Materials provided:
· · ·

One subsystem of 1319.3 (emmamglass/Bacterial_Pathogens_GENRE_Database), a genome-scale metabolic model of Streptococcus sp. 'group B': 6 reactions and 1 gene.
The model file names no subsystems; reactions are grouped by the subsystem or pathway that their identifiers have in BiGG, VMH, KEGG or MetaCyc.

- 4-Fluorobenzoate + NADH + O2 + H+ <-> 4-Fluorocyclohexadiene-cis,cis-1,2-diol-1-carboxylate + NAD in the cytosol. 4-fluorobenzoate,NADH:oxygen oxidoreductase (1,2-hydroxylating) (EC 1.14.12.10), encoded by sfd:USDA257_c54430.
- 2-Fluorobenzoate + NADH + O2 + H+ <-> 2-Fluorocyclohexadiene-cis,cis-1,2-diol-1-carboxylate + NAD in the cytosol. 2-fluorobenzoate,NADH:oxygen oxidoreductase (1,2-hydroxylating) (EC 1.14.12.10), encoded by sfd:USDA257_c54430.
- 3-Fluorobenzoate + NADH + O2 + H+ <-> 3-Fluorocyclohexadiene-cis,cis-1,2-diol-1-carboxylate + NAD in the cytosol. 3-fluorobenzoate,NADH:oxygen oxidoreductase (1,2-hydroxylating) (EC 1.14.12.10), encoded by sfd:USDA257_c54430.
- NADH + O2 + H+ + 2-Fluorobenzoate <-> 6-Fluorocyclohexadiene-cis,cis-1,2-diol-1-carboxylate + NAD in the cytosol. 2-fluorobenzoate,NADH:oxygen oxidoreductase (1,2-hydroxylating) (EC 1.14.12.10), encoded by sfd:USDA257_c54430.
- NADH + O2 + H+ + 3-Fluorobenzoate <-> 5-Fluorocyclohexadiene-cis,cis-1,2-diol-1-carboxylate + NAD in the cytosol. 3-fluorobenzoate,NADH:oxygen oxidoreductase (1,2-hydroxylating) (EC 1.14.12.10), encoded by sfd:USDA257_c54430.
- O-Acetyl-L-homoserine + Selenocysteine <-> Acetate + H+ + Selenocystathionine in the cytosol. 5-keto-D-fructose reductase (NADP+) (EC 1.1.1.124, 1.1.1.138, 1.1.1.14), no gene assigned.

Subsystem: Fluorobenzoate degradation
Pathway: Lysine biosynthesis - Methanococcus maripaludis KA1
KEGG pathway mmak00300
Organism: Methanococcus maripaludis KA1 (Prokaryotes > Archaea > Methanobacteriota > Methanococcus)
Class: Metabolism > Amino acid metabolism

Lysine biosynthesis, DAP aminotransferase pathway, aspartate => lysine (module M00527, complete in this genome):
(1) L-Aspartate => 4-Phospho-L-aspartate. ATP + L-Aspartate <=> ADP + 4-Phospho-L-aspartate (R00480, EC 2.7.2.4). Catalysed by aspartate kinase: MMKA1_11770.
(2) 4-Phospho-L-aspartate => L-Aspartate 4-semialdehyde. L-Aspartate 4-semialdehyde + Orthophosphate + NADP+ <=> 4-Phospho-L-aspartate + NADPH + H+ (R02291, EC 1.2.1.11). Catalysed by aspartate-semialdehyde dehydrogenase: asd (MMKA1_16150).
(3) L-Aspartate 4-semialdehyde => (2S,4S)-4-Hydroxy-2,3,4,5-tetrahydrodipicolinate. L-Aspartate 4-semialdehyde + Pyruvate <=> (2S,4S)-4-Hydroxy-2,3,4,5-tetrahydrodipicolinate + H2O (R10147, EC 4.3.3.7). Catalysed by 4-hydroxy-tetrahydrodipicolinate synthase: dapA (MMKA1_06240).
(4) (2S,4S)-4-Hydroxy-2,3,4,5-tetrahydrodipicolinate => 2,3,4,5-Tetrahydrodipicolinate. 2,3,4,5-Tetrahydrodipicolinate + NAD+ + H2O <=> (2S,4S)-4-Hydroxy-2,3,4,5-tetrahydrodipicolinate + NADH + H+ (R04198, EC 1.17.1.8). Catalysed by 4-hydroxy-tetrahydrodipicolinate reductase: dapB (MMKA1_10210). Alternatively: 2,3,4,5-Tetrahydrodipicolinate + NADP+ + H2O <=> (2S,4S)-4-Hydroxy-2,3,4,5-tetrahydrodipicolinate + NADPH + H+ (R04199, EC 1.17.1.8). Catalysed by 4-hydroxy-tetrahydrodipicolinate reductase: dapB.
(5) 2,3,4,5-Tetrahydrodipicolinate <=> LL-2,6-Diaminoheptanedioate. LL-2,6-Diaminoheptanedioate + 2-Oxoglutarate <=> 2,3,4,5-Tetrahydrodipicolinate + L-Glutamate + H2O (R07613, EC 2.6.1.83). Catalysed by LL-diaminopimelate aminotransferase: MMKA1_17560.
(6) LL-2,6-Diaminoheptanedioate <=> meso-2,6-Diaminoheptanedioate (R02735, EC 5.1.1.7). Catalysed by diaminopimelate epimerase: dapF (MMKA1_10150).
(7) meso-2,6-Diaminoheptanedioate => L-Lysine. meso-2,6-Diaminoheptanedioate <=> L-Lysine + CO2 (R00451, EC 4.1.1.20). Catalysed by diaminopimelate decarboxylase: lysA (MMKA1_13750).

Lysine biosynthesis, succinyl-DAP pathway, aspartate => lysine (module M00016, partly present):
(1) L-Aspartate => 4-Phospho-L-aspartate. Reaction R00480 (MMKA1_11770), as in step 1 of module M00527.
(2) 4-Phospho-L-aspartate => L-Aspartate 4-semialdehyde. Reaction R02291 (asd), as in step 2 of module M00527.
(3) L-Aspartate 4-semialdehyde => (2S,4S)-4-Hydroxy-2,3,4,5-tetrahydrodipicolinate. Reaction R10147 (dapA), as in step 3 of module M00527.
(4) (2S,4S)-4-Hydroxy-2,3,4,5-tetrahydrodipicolinate => 2,3,4,5-Tetrahydrodipicolinate. Reaction R04198 (dapB), as in step 4 of module M00527. Alternatively: Reaction R04199 (dapB), as in step 4 of module M00527.
(5) 2,3,4,5-Tetrahydrodipicolinate => N-Succinyl-2-L-amino-6-oxoheptanedioate. Reaction R04365. No gene of this genome is placed on this step.
(6) N-Succinyl-2-L-amino-6-oxoheptanedioate <=> N-Succinyl-LL-2,6-diaminoheptanedioate. N-Succinyl-LL-2,6-diaminoheptanedioate + 2-Oxoglutarate <=> N-Succinyl-2-L-amino-6-oxoheptanedioate + L-Glutamate (R04475, EC 2.6.1.17). Catalysed by acetylornithine/N-succinyldiaminopimelate aminotransferase: argD (MMKA1_12740).
(7) N-Succinyl-LL-2,6-diaminoheptanedioate => LL-2,6-Diaminoheptanedioate. N-Succinyl-LL-2,6-diaminoheptanedioate + H2O <=> Succinate + LL-2,6-Diaminoheptanedioate (R02734, EC 3.5.1.18). Catalysed by succinyl-diaminopimelate desuccinylase: MMKA1_16220.
(8) LL-2,6-Diaminoheptanedioate <=> meso-2,6-Diaminoheptanedioate. Reaction R02735 (dapF), as in step 6 of module M00527.
(9) meso-2,6-Diaminoheptanedioate => L-Lysine. Reaction R00451 (lysA), as in step 7 of module M00527.

Further reactions:
  2-Oxoglutarate + Acetyl-CoA => (R)-2-Hydroxybutane-1,2,4-tricarboxylate. Acetyl-CoA + H2O + 2-Oxoglutarate <=> (R)-2-Hydroxybutane-1,2,4-tricarboxylate + CoA (R00271, EC 2.3.3.14). Catalysed by methanogen homocitrate synthase: cimA (MMKA1_01580).
  (R)-2-Hydroxybutane-1,2,4-tricarboxylate <=> (Z)-But-1-ene-1,2,4-tricarboxylate. (R)-2-Hydroxybutane-1,2,4-tricarboxylate <=> (Z)-But-1-ene-1,2,4-tricarboxylate + H2O (R03444, EC 4.2.1.114). Catalysed by methanogen homoaconitase large subunit: leuD (MMKA1_17030); methanogen homoaconitase small subunit: leuD (MMKA1_04000).
  (Z)-But-1-ene-1,2,4-tricarboxylate <=> Homoisocitrate. Homoisocitrate <=> (Z)-But-1-ene-1,2,4-tricarboxylate + H2O (R04371, EC 4.2.1.114). Catalysed by methanogen homoaconitase large subunit: leuD; methanogen homoaconitase small subunit: leuD.
  Homoisocitrate <=> 2-Oxoadipate. Homoisocitrate + NAD+ <=> 2-Oxoadipate + CO2 + NADH + H+ (R01934, EC 1.1.1.87). Catalysed by methanogen homoisocitrate dehydrogenase: aksF (MMKA1_09750).
  2-Oxoadipate <=> L-2-Aminoadipate. L-2-Aminoadipate + 2-Oxoglutarate <=> 2-Oxoadipate + L-Glutamate (R01939, EC 2.6.1.39). Catalysed by 2-aminoadipate transaminase: MMKA1_01010.
  L-Homoserine <=> L-Aspartate 4-semialdehyde. L-Homoserine + NAD+ <=> L-Aspartate 4-semialdehyde + NADH + H+ (R01773, EC 1.1.1.3). Catalysed by homoserine dehydrogenase: hom (MMKA1_19360).
  L-Homoserine <=> L-Aspartate 4-semialdehyde. L-Homoserine + NADP+ <=> L-Aspartate 4-semialdehyde + NADPH + H+ (R01775, EC 1.1.1.3). Catalysed by homoserine dehydrogenase: hom.

Modules complete in this genome:
  Lysine biosynthesis, DAP aminotransferase pathway, aspartate => lysine (M00527)
  2-Oxocarboxylic acid chain extension, 2-oxoglutarate => 2-oxoadipate => 2-oxopimelate => 2-oxosuberate (M00608)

· · ·

Exercise details:
Above are the entries. Output exactly the lines beginning with the line that has "Subsystem: Fluorobenzoate degradation" and ending with the line that has "(module M00527, complete".

Worked solution:
Subsystem: Fluorobenzoate degradation
Pathway: Lysine biosynthesis - Methanococcus maripaludis KA1
KEGG pathway mmak00300
Organism: Methanococcus maripaludis KA1 (Prokaryotes > Archaea > Methanobacteriota > Methanococcus)
Class: Metabolism > Amino acid metabolism

Lysine biosynthesis, DAP aminotransferase pathway, aspartate => lysine (module M00527, complete in this genome):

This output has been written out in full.